##### EXTRACTED ENTRIES #####

Lipopolysaccharide Biosynthesis / Recycling in Spirulina major PCC 6313
Subsystem of EMBL GEMs Spirulina major PCC 6313, a genome-scale metabolic model of Spirulina major PCC 6313. It holds 29 reactions and 14 genes.
The model file names no subsystems; reactions are grouped by the subsystem or pathway that their identifiers have in BiGG, VMH, KEGG or MetaCyc.

1. 3-deoxy -D-manno-octulosonic -acid 8-phosphate synthase, EC 2.5.1.55
   D-Arabinose 5-phosphate + H2O + Phosphoenolpyruvate -> 3-Deoxy-D-manno-octulosonate 8-phosphate + Phosphate  (cytosol)

2. 3-deoxy-manno-octulosonate-8-phosphatase, EC 3.1.3.45
   H2O + 3-Deoxy-D-manno-octulosonate 8-phosphate -> 3-Deoxy-D-manno-2-octulosonate + Phosphate  (cytosol)

3. 3-deoxy-manno-octulosonate cytidylyltransferase, EC 2.7.7.38
   CTP + 3-Deoxy-D-manno-2-octulosonate -> CMP-3-deoxy-D-manno-octulosonate + Diphosphate  (cytosol)

4. 3-deoxy-D-manno-octulosonic acid transferase, EC 2.4.99.12
   CMP-3-deoxy-D-manno-octulosonate + 2,3,2'3'-Tetrakis(beta-hydroxymyristoyl)-D-glucosaminyl-1,6-beta-D-glucosamine 1,4'-bisphosphate -> CMP + H+ + KDO-lipid IV(A)  (cytosol)

5. 3-deoxy-D-manno-octulosonic acid transferase, EC 2.4.99.13
   CMP-3-deoxy-D-manno-octulosonate + KDO-lipid IV(A) -> CMP + H+ + KDO(2)-lipid IV(A)  (cytosol)

6. Endotoxin Synthesis (lauroyl transferase), EC 2.3.1.241
   Dodecanoyl-ACP (n-C12:0ACP) + KDO(2)-lipid IV(A) -> Acyl carrier protein + KDO(2)-lipid IV(A) with laurate  (cytosol)

7. UDP-N-acetylglucosamine acyltransferase, EC 2.3.1.129
   (R)-3-Hydroxytetradecanoyl-[acyl-carrier protein] + UDP-N-acetyl-D-glucosamine <-> Acyl carrier protein + UDP-3-O-(3-hydroxytetradecanoyl)-N-acetylglucosamine  (cytosol)
   Genes: WP_072623044.1

8. UDP-3-O-acetylglucosamine deacetylase, EC 3.5.1.108
   H2O + UDP-3-O-(3-hydroxytetradecanoyl)-N-acetylglucosamine -> Acetate + UDP-3-O-(3-hydroxytetradecanoyl)-D-glucosamine  (cytosol)
   Genes: WP_072620425.1

9. UDP-3-O-(3-hydroxymyristoyl)glucosamine acyltransferase, EC 2.3.1.191
   (R)-3-Hydroxytetradecanoyl-[acyl-carrier protein] + UDP-3-O-(3-hydroxytetradecanoyl)-D-glucosamine -> Acyl carrier protein + H+ + UDP-2,3-bis(3-hydroxytetradecanoyl)glucosamine  (cytosol)
   Genes: WP_072621975.1

10. Lipid A disaccaride synthase, EC 2.4.1.182
   2,3-Bis(3-hydroxytetradecanoyl)-beta-D-glucosaminyl 1-phosphate + UDP-2,3-bis(3-hydroxytetradecanoyl)glucosamine -> H+ + Lipid A Disaccharide + UDP  (cytosol)
   Genes: WP_072620423.1

11. Tetraacyldisaccharide 4'kinase, EC 2.7.1.130
   ATP + Lipid A Disaccharide -> ADP + H+ + 2,3,2'3'-Tetrakis(beta-hydroxymyristoyl)-D-glucosaminyl-1,6-beta-D-glucosamine 1,4'-bisphosphate  (cytosol)

12. UDP-sugar hydrolase, EC 3.6.1.54
   H2O + UDP-2,3-bis(3-hydroxytetradecanoyl)glucosamine -> 2 H+ + 2,3-Bis(3-hydroxytetradecanoyl)-beta-D-glucosaminyl 1-phosphate + UMP  (cytosol)

13. Endotoxin Synthesis (myristoyl transferase), EC 2.3.1.243
   KDO(2)-lipid IV(A) with laurate + Myristoyl-ACP (n-C14:0ACP) -> Acyl carrier protein + KDO(2)-lipid (A)  (cytosol)

14. Heptosyltransferase I (LPS core synthesis), EC 2.4
   ADP-L-glycero-D-manno-heptose + KDO(2)-lipid (A) -> ADP + H+ + Heptosyl-kdo2-lipidA  (cytosol)

15. Heptosyltransferase II (LPS core synthesis), EC 2
   ADP-L-glycero-D-manno-heptose + Heptosyl-kdo2-lipidA -> ADP + H+ + Heptosyl-heptosyl-kdo2-lipidA  (cytosol)
   Genes: WP_072619696.1

16. Glucosyltransferase (LPS core synthesis) (glucosyl-(1->4Hep1)-heptosyl-(1->3)-heptosyl-(1->5)-kdo2-lipidA)
   Heptosyl-heptosyl-kdo2-lipidA + UDPglucose -> H+ + UDP + Glucosyl-heptosyl-heptosyl-kdo2-lipidA  (cytosol)
   Genes: WP_072622281.1

17. Heptosyltransferase (LPS core synthesis) (heptosyl-(1->3Hep2)-glucosyl-(1->4Hep1)-heptosyl-(1->3)-heptosyl-(1->5)-kdo2-lipidA)
   ADP-L-glycero-D-manno-heptose + Glucosyl-heptosyl-heptosyl-kdo2-lipidA -> ADP + H+ + Heptosyl-glucosyl-heptosyl-heptosyl-kdo2-lipidA  (cytosol)

18. Geobacter metallireucens modelified lipid A transport via ABC system (periplasm)
   ATP [cytosol] + H2O [cytosol] + Heptosyl-glucosyl-heptosyl-heptosyl-kdo2-lipidA [cytosol] -> ADP [cytosol] + H+ [cytosol] + Phosphate [cytosol] + Heptosyl-glucosyl-heptosyl-heptosyl-kdo2-lipidA [periplasm]
   Genes: WP_072623047.1

19. 4-amino-4-deoxy-L-arabinotransferase (LPS lipid A modification, periplasmic face of membrane))
   Undecaprenyl phosphate-4-amino-4-deoxy-L-arabinose + Heptosyl-glucosyl-heptosyl-heptosyl-kdo2-lipidA -> Undecaprenyl phosphate + 4-Amino-4-deoxy-L-arabinose modified core oligosaccharide lipid A (G. metallireducens, variant 1)  (periplasm)
   Genes: WP_072621234.1

20. G. metallireducens core lipid A transport via ABC system (periplasm to extracellular)
   ATP [cytosol] + H2O [cytosol] + 4-Amino-4-deoxy-L-arabinose modified core oligosaccharide lipid A (G. metallireducens, variant 1) [periplasm] -> ADP [cytosol] + H+ [cytosol] + Phosphate [cytosol] + 4-Amino-4-deoxy-L-arabinose modified core oligosaccharide lipid A (G. metallireducens, variant 1) [extracellular space]

21. Undecaprenyl phosphate transport (cytoplasm to periplasm)
   Undecaprenyl phosphate [periplasm] -> Undecaprenyl phosphate [cytosol]

22. Sedoheptulose 7-phosphate isomerase, EC 5.3.1.28
   Sedoheptulose 7-phosphate -> D-Glycero-D-manno-heptose 7-phosphate  (cytosol)
   Genes: WP_072622897.1

23. D-glycero-D-manno-heptose 7-phosphate kinase
   ATP + D-Glycero-D-manno-heptose 7-phosphate -> ADP + D-Glycero-D-manno-heptose 1,7-bisphosphate + H+  (cytosol)
   Genes: WP_072620559.1 or WP_084669227.1

24. D-glycero-D-manno-heptose 1,7-bisphosphate phosphatase
   D-Glycero-D-manno-heptose 1,7-bisphosphate + H2O -> D-Glycero-D-manno-heptose 1-phosphate + Phosphate  (cytosol)
   Genes: WP_072619697.1

25. D-glycero-D-manno-hepose 1-phosphate adenyltransferase, EC 2.7.7.70
   ATP + D-Glycero-D-manno-heptose 1-phosphate + H+ -> ADP-D-glycero-D-manno-heptose + Diphosphate  (cytosol)
   Genes: WP_072620559.1 or WP_084669227.1

26. ADP-D-glycero-D-manno-heptose epimerase, EC 5.1.3.20
   ADP-D-glycero-D-manno-heptose -> ADP-L-glycero-D-manno-heptose  (cytosol)
   Genes: WP_072619984.1

27. UDP-glucuronate C-4'' decarboxylase, EC 1.1.1.305
   NAD+ + UDP-D-glucuronate -> CO2 + NADH + UDP-4-keto-pyranose  (cytosol)

28. UDP-4''-ketopentose:UDP-4-amino-4-deoxy-L-arabinose aminotransferase, EC 2.6.1.87
   L-Glutamate + UDP-4-keto-pyranose <-> 2-Oxoglutarate + Uridine 5''-diphospho-{beta}-4-deoxy-4-amino-L-arabinose  (cytosol)
   Genes: WP_072622902.1

29. Transport (cytoplasm to periplasm)
   Undecaprenyl phosphate-4-amino-4-deoxy-L-arabinose [cytosol] -> Undecaprenyl phosphate-4-amino-4-deoxy-L-arabinose [periplasm]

#####

• [TASK TO CARRY OUT]: Send back exactly the lines of the listing above starting at the one with "ADP-D-glycero-D-manno-heptose -> ADP-L-glycero-D-manno-heptose" and ending at the one with "aminotransferase, EC 2.6.1.87", inclusive, and no others.

• [WRITTEN SOLUTION]:
   ADP-D-glycero-D-manno-heptose -> ADP-L-glycero-D-manno-heptose  (cytosol)
   Genes: WP_072619984.1

27. UDP-glucuronate C-4'' decarboxylase, EC 1.1.1.305
   NAD+ + UDP-D-glucuronate -> CO2 + NADH + UDP-4-keto-pyranose  (cytosol)

28. UDP-4''-ketopentose:UDP-4-amino-4-deoxy-L-arabinose aminotransferase, EC 2.6.1.87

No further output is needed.